### Data extract:
Zeatin biosynthesis in Bacillus cereus (strain AH820)
Subsystem of Path2Models BMID000000140499, a genome-scale metabolic model of Bacillus cereus (strain AH820). It holds 1 reaction and 1 gene.
The model assigns no subsystems; reactions are grouped by the KEGG pathway of their KEGG reaction. Arrows are two-way because the pipeline did not curate directions.

- Dimethylallyl diphosphate + polynucleotide <-> diphosphate(3-) + tRNA containing 6-isopentenyladenosine in the intracellular. delta2-isopentenyl-diphosphate:tRNA isopentenyltransferase (EC 2.5.1.75, 2.5.1.8), encoded by BCAH820_3723.
One carbon pool by folate in Saccharomyces cerevisiae S288C
Subsystem of Model Exported from COBRA Toolbox (hongzhonglu/yeast_GEM_multi_omics_analysis), a genome-scale metabolic model of Saccharomyces cerevisiae S288C. It holds 8 reactions and 5 genes.

1. 5,10-methylenetetrahydrofolate reductase (NADPH)
   5,10-methylenetetrahydrofolate + H+ + NADPH -> 5-methyltetrahydrofolate + NADP(+)  (cytoplasm)
   Genes: MET13 [YGL125W] or MET12 [YPL023C]
   Note: model.S(601,63) curated (PR #222)

2. methylenetetrahydrofolate dehydrogenase (NADP)
   5,10-methylenetetrahydrofolate + NADP(+) <-> 5,10-methenyl-THF + NADPH  (cytoplasm)
   Genes: ADE3 [YGR204W]

3. methenyltetrahydrofolate cyclohydrolase
   5,10-methenyl-THF + H2O <-> 10-formyl-THF + H+  (cytoplasm)
   Genes: ADE3 [YGR204W]

4. formate-tetrahydrofolate ligase
   ATP + formate + THF <-> 10-formyl-THF + ADP + phosphate  (cytoplasm)
   Genes: ADE3 [YGR204W]

5. 5-formethyltetrahydrofolate cyclo-ligase
   5-formyltetrahydrofolic acid + ATP -> 5,10-methenyl-THF + ADP + phosphate  (cytoplasm)
   Genes: FAU1 [YER183C]

6. methylenetetrahydrofolate dehydrogenase (NAD)
   5,10-methylenetetrahydrofolate + NAD -> 5,10-methenyl-THF + NADH  (cytoplasm)
   Genes: MTD1 [YKR080W]

7. 5-formethyltetrahydrofolate cyclo-ligase
   5-formyltetrahydrofolic acid + ATP -> 5,10-methenyl-THF + ADP + phosphate  (cytoplasm)
   Genes: FAU1 [YER183C]

8. 5-formyltetrahydrofolate:10-formyltetrahydrofolate isomerase
   5-formyltetrahydrofolic acid + ATP + H2O -> 10-formyl-THF + ADP + H+ + phosphate  (cytoplasm)
   Genes: FAU1 [YER183C]

Genes: MET13, MET12, FAU1, ADE3, MTD1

### Exercise objective:
The answer is the line holding "One carbon pool" and all the lines after it through the end of the records, repeated exactly.

### Answer:
One carbon pool by folate in Saccharomyces cerevisiae S288C
Subsystem of Model Exported from COBRA Toolbox (hongzhonglu/yeast_GEM_multi_omics_analysis), a genome-scale metabolic model of Saccharomyces cerevisiae S288C. It holds 8 reactions and 5 genes.

1. 5,10-methylenetetrahydrofolate reductase (NADPH)
   5,10-methylenetetrahydrofolate + H+ + NADPH -> 5-methyltetrahydrofolate + NADP(+)  (cytoplasm)
   Genes: MET13 [YGL125W] or MET12 [YPL023C]
   Note: model.S(601,63) curated (PR #222)

2. methylenetetrahydrofolate dehydrogenase (NADP)
   5,10-methylenetetrahydrofolate + NADP(+) <-> 5,10-methenyl-THF + NADPH  (cytoplasm)
   Genes: ADE3 [YGR204W]

3. methenyltetrahydrofolate cyclohydrolase
   5,10-methenyl-THF + H2O <-> 10-formyl-THF + H+  (cytoplasm)
   Genes: ADE3 [YGR204W]

4. formate-tetrahydrofolate ligase
   ATP + formate + THF <-> 10-formyl-THF + ADP + phosphate  (cytoplasm)
   Genes: ADE3 [YGR204W]

5. 5-formethyltetrahydrofolate cyclo-ligase
   5-formyltetrahydrofolic acid + ATP -> 5,10-methenyl-THF + ADP + phosphate  (cytoplasm)
   Genes: FAU1 [YER183C]

6. methylenetetrahydrofolate dehydrogenase (NAD)
   5,10-methylenetetrahydrofolate + NAD -> 5,10-methenyl-THF + NADH  (cytoplasm)
   Genes: MTD1 [YKR080W]

7. 5-formethyltetrahydrofolate cyclo-ligase
   5-formyltetrahydrofolic acid + ATP -> 5,10-methenyl-THF + ADP + phosphate  (cytoplasm)
   Genes: FAU1 [YER183C]

8. 5-formyltetrahydrofolate:10-formyltetrahydrofolate isomerase
   5-formyltetrahydrofolic acid + ATP + H2O -> 10-formyl-THF + ADP + H+ + phosphate  (cytoplasm)
   Genes: FAU1 [YER183C]

Genes: MET13, MET12, FAU1, ADE3, MTD1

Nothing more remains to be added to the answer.